» **EXTRACTED RECORDS**
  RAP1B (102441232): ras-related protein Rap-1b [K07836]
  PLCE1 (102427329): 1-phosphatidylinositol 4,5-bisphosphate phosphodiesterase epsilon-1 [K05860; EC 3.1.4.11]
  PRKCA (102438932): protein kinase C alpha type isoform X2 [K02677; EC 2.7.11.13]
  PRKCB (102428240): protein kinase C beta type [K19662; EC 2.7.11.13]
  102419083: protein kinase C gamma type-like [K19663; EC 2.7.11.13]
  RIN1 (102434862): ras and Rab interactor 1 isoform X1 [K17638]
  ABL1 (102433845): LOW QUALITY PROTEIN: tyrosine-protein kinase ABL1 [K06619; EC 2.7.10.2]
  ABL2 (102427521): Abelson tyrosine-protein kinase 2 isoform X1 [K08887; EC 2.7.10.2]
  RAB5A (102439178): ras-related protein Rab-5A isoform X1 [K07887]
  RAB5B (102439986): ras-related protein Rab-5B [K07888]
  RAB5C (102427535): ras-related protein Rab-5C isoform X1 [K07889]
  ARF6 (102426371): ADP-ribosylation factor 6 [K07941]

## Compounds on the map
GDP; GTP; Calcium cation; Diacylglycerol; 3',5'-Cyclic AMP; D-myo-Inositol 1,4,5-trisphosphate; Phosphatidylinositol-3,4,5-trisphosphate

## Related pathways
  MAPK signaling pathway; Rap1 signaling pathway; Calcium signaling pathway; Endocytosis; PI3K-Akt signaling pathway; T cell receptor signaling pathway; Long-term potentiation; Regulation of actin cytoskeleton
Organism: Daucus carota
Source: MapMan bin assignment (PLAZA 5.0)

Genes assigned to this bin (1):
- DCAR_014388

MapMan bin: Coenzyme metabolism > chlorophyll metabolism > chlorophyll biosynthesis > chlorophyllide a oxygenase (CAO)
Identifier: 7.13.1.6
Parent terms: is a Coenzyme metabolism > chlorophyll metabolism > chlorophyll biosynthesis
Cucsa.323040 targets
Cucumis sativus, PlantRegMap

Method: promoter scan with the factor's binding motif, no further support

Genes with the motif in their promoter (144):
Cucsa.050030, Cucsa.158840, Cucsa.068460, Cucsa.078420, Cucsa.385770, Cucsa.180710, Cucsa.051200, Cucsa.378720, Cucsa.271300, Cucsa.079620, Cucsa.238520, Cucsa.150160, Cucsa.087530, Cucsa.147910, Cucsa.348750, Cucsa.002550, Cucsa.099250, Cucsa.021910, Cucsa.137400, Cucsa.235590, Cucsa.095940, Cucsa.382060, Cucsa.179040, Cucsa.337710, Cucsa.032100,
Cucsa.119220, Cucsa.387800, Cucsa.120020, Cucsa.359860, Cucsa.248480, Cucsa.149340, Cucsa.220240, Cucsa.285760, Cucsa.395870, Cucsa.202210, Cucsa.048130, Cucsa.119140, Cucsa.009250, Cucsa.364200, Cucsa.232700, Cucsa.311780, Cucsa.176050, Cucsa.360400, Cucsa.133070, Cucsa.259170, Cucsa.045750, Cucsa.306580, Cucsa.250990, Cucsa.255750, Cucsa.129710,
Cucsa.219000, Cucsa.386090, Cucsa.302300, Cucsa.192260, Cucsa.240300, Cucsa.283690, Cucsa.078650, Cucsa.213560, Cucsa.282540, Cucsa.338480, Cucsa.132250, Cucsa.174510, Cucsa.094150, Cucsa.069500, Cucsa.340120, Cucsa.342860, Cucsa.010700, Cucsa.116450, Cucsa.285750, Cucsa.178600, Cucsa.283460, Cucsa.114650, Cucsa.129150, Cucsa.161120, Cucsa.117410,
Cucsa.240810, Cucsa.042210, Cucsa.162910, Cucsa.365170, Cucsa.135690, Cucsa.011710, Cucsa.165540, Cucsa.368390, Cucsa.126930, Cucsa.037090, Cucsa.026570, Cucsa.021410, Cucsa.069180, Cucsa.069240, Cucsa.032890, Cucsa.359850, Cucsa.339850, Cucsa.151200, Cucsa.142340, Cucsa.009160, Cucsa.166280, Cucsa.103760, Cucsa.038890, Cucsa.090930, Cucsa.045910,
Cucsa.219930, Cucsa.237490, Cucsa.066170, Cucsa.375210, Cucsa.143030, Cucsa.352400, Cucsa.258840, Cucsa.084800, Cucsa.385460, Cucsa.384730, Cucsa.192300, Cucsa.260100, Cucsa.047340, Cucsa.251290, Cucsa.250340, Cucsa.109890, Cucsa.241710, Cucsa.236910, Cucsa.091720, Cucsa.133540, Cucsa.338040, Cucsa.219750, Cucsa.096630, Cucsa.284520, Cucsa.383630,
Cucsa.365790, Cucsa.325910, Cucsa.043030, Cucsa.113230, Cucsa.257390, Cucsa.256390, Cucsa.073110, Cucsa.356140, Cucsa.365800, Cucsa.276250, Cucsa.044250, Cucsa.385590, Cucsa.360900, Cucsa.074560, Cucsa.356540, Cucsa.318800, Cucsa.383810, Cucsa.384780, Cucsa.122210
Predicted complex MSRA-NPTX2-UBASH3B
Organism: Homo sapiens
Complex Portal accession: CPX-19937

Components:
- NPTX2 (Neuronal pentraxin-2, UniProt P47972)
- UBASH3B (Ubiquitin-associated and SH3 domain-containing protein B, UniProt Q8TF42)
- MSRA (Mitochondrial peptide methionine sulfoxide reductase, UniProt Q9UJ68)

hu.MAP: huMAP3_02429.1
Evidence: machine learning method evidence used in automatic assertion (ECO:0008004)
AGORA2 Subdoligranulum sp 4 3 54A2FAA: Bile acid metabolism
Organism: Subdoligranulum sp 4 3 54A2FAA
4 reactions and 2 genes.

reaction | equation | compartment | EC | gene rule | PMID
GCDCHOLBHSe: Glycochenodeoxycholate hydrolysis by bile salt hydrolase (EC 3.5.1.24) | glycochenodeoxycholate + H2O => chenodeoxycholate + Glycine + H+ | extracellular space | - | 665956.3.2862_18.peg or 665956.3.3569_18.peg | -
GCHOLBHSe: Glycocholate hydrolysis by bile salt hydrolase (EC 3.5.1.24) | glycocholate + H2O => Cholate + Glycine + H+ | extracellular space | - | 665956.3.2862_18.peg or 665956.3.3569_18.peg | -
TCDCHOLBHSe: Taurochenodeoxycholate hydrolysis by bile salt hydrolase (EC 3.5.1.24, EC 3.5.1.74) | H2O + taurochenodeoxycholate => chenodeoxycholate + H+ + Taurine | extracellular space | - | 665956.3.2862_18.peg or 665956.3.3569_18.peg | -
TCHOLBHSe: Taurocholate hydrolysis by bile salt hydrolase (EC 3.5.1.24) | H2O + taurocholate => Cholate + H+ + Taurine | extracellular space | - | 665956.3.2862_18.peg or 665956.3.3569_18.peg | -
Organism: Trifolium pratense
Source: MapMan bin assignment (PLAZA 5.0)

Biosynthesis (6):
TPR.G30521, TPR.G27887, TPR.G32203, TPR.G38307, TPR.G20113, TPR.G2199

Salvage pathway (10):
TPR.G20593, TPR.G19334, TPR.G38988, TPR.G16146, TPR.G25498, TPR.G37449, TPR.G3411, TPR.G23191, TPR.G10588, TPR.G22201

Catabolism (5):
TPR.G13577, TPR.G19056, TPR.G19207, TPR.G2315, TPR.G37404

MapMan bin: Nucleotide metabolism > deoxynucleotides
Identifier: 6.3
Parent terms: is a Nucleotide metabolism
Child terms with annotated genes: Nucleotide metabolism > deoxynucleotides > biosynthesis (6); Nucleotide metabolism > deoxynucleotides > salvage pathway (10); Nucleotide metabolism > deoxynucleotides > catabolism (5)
...
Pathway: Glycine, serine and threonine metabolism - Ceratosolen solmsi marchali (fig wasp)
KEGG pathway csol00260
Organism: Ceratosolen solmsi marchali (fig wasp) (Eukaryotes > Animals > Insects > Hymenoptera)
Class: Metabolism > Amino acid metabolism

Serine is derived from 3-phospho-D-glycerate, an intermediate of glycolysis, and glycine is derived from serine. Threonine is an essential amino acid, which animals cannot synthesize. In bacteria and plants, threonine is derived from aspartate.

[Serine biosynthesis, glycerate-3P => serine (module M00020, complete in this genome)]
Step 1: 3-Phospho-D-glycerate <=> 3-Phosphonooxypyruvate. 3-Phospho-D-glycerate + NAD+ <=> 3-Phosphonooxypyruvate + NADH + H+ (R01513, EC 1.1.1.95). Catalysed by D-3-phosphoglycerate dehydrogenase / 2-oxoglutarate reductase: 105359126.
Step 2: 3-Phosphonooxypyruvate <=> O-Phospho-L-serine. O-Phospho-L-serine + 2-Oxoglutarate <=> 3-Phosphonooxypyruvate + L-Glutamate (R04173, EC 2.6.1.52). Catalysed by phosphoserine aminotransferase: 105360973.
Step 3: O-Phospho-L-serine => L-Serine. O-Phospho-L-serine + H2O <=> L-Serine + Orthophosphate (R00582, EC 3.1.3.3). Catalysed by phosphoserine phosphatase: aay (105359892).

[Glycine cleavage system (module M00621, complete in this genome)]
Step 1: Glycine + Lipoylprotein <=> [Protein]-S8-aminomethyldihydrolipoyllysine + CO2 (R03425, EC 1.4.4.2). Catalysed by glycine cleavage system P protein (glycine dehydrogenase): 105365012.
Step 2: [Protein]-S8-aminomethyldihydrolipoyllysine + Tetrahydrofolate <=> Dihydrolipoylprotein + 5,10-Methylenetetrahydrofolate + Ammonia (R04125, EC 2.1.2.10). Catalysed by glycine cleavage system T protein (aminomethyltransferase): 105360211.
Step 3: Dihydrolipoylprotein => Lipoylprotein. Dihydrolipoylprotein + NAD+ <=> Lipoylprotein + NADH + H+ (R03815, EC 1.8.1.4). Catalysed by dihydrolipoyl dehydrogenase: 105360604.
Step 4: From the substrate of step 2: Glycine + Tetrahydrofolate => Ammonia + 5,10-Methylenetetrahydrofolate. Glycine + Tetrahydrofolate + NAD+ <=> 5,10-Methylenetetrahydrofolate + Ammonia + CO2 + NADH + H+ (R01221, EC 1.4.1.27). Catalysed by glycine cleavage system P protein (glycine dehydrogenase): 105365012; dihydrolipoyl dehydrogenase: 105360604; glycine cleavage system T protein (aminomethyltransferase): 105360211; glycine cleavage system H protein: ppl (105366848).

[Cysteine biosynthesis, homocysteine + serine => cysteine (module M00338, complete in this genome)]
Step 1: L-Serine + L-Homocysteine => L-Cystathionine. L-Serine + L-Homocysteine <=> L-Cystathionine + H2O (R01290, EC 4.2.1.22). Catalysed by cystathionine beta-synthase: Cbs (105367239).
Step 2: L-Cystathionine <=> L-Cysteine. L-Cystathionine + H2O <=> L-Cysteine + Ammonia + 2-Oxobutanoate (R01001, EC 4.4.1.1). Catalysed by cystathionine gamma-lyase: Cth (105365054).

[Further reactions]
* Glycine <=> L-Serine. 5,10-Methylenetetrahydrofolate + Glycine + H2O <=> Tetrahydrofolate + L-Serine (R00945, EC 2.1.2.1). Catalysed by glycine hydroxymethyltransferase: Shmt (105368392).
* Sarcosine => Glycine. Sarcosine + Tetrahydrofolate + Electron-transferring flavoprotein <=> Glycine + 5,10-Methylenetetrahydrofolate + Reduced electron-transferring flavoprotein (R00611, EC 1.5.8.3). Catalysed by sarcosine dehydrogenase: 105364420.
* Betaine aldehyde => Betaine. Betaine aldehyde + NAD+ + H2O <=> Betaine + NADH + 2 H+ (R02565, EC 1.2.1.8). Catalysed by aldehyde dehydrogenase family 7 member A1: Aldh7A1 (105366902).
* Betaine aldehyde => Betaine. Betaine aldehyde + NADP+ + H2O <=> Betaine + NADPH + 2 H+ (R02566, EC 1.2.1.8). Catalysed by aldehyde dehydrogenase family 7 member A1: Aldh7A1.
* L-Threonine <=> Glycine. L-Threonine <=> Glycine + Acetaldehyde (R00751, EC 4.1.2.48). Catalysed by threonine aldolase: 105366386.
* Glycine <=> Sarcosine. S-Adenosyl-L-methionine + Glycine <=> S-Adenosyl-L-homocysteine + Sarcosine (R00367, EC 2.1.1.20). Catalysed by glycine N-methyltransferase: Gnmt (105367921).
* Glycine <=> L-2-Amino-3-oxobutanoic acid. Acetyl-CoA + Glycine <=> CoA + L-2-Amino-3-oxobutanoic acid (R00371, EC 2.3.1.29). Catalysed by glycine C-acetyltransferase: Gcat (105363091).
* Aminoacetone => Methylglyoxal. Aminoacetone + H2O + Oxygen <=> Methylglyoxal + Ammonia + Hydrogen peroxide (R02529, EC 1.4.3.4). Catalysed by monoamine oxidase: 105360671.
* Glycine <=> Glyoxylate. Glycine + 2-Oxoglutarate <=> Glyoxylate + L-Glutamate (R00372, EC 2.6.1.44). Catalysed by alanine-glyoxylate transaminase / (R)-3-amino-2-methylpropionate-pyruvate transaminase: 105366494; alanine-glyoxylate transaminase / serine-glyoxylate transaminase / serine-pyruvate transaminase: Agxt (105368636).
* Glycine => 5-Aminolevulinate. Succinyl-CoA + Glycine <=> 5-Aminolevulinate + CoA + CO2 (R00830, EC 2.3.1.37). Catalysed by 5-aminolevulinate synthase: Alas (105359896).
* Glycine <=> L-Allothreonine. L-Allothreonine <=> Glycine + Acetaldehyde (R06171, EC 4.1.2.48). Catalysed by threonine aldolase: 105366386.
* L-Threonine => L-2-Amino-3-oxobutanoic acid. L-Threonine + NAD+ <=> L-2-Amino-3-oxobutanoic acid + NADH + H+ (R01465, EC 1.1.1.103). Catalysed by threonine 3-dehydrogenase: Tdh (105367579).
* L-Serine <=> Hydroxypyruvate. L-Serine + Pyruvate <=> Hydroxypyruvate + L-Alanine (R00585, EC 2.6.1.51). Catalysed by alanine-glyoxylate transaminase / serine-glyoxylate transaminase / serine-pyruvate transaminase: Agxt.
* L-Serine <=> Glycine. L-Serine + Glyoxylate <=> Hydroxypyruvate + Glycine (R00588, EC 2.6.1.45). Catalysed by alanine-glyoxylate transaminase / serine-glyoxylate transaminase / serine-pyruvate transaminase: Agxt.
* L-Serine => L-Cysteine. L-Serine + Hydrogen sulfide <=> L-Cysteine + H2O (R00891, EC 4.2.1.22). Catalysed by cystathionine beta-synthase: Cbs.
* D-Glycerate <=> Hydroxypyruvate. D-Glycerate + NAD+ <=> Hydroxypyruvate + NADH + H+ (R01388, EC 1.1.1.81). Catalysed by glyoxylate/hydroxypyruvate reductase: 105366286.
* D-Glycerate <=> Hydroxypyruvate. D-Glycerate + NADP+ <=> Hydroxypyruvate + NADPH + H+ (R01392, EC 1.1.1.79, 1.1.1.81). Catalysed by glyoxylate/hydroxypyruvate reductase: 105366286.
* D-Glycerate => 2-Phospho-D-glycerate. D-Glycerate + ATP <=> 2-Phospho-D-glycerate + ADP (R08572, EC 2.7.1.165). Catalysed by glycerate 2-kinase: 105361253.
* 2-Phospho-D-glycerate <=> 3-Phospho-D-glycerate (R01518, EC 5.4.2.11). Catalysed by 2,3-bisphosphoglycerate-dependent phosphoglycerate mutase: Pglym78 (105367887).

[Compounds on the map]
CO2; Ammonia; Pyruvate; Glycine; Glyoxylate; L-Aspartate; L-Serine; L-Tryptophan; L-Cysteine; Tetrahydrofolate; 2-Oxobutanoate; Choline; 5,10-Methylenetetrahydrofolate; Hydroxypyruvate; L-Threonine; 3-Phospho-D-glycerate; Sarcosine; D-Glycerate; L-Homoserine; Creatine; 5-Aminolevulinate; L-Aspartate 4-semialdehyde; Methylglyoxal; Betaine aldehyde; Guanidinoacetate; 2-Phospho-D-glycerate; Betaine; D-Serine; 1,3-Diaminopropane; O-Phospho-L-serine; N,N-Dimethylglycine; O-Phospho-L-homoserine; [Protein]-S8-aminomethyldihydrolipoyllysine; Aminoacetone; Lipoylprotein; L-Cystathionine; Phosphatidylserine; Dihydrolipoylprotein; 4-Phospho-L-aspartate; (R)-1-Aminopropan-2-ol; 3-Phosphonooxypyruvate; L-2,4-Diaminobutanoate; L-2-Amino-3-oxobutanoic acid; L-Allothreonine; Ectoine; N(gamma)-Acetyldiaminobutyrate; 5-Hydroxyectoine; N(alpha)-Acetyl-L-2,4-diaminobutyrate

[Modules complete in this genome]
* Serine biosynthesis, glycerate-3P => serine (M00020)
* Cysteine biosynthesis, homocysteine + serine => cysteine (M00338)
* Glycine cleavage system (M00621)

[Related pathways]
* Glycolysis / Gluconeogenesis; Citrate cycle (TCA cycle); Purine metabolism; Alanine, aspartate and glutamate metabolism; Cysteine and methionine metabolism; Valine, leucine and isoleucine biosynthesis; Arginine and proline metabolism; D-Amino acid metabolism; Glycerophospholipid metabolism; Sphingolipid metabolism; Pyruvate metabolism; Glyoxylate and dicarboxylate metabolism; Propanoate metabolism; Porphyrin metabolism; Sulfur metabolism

» **WHAT YOU NEED TO DO**
From the records above, transcribe exactly the run of lines that opens with the line holding "RAP1B (102441232): ras-related" and closes with the line holding "## Compounds on the map", both included.

» **WRITTEN ANSWER**
  RAP1B (102441232): ras-related protein Rap-1b [K07836]
  PLCE1 (102427329): 1-phosphatidylinositol 4,5-bisphosphate phosphodiesterase epsilon-1 [K05860; EC 3.1.4.11]
  PRKCA (102438932): protein kinase C alpha type isoform X2 [K02677; EC 2.7.11.13]
  PRKCB (102428240): protein kinase C beta type [K19662; EC 2.7.11.13]
  102419083: protein kinase C gamma type-like [K19663; EC 2.7.11.13]
  RIN1 (102434862): ras and Rab interactor 1 isoform X1 [K17638]
  ABL1 (102433845): LOW QUALITY PROTEIN: tyrosine-protein kinase ABL1 [K06619; EC 2.7.10.2]
  ABL2 (102427521): Abelson tyrosine-protein kinase 2 isoform X1 [K08887; EC 2.7.10.2]
  RAB5A (102439178): ras-related protein Rab-5A isoform X1 [K07887]
  RAB5B (102439986): ras-related protein Rab-5B [K07888]
  RAB5C (102427535): ras-related protein Rab-5C isoform X1 [K07889]
  ARF6 (102426371): ADP-ribosylation factor 6 [K07941]

## Compounds on the map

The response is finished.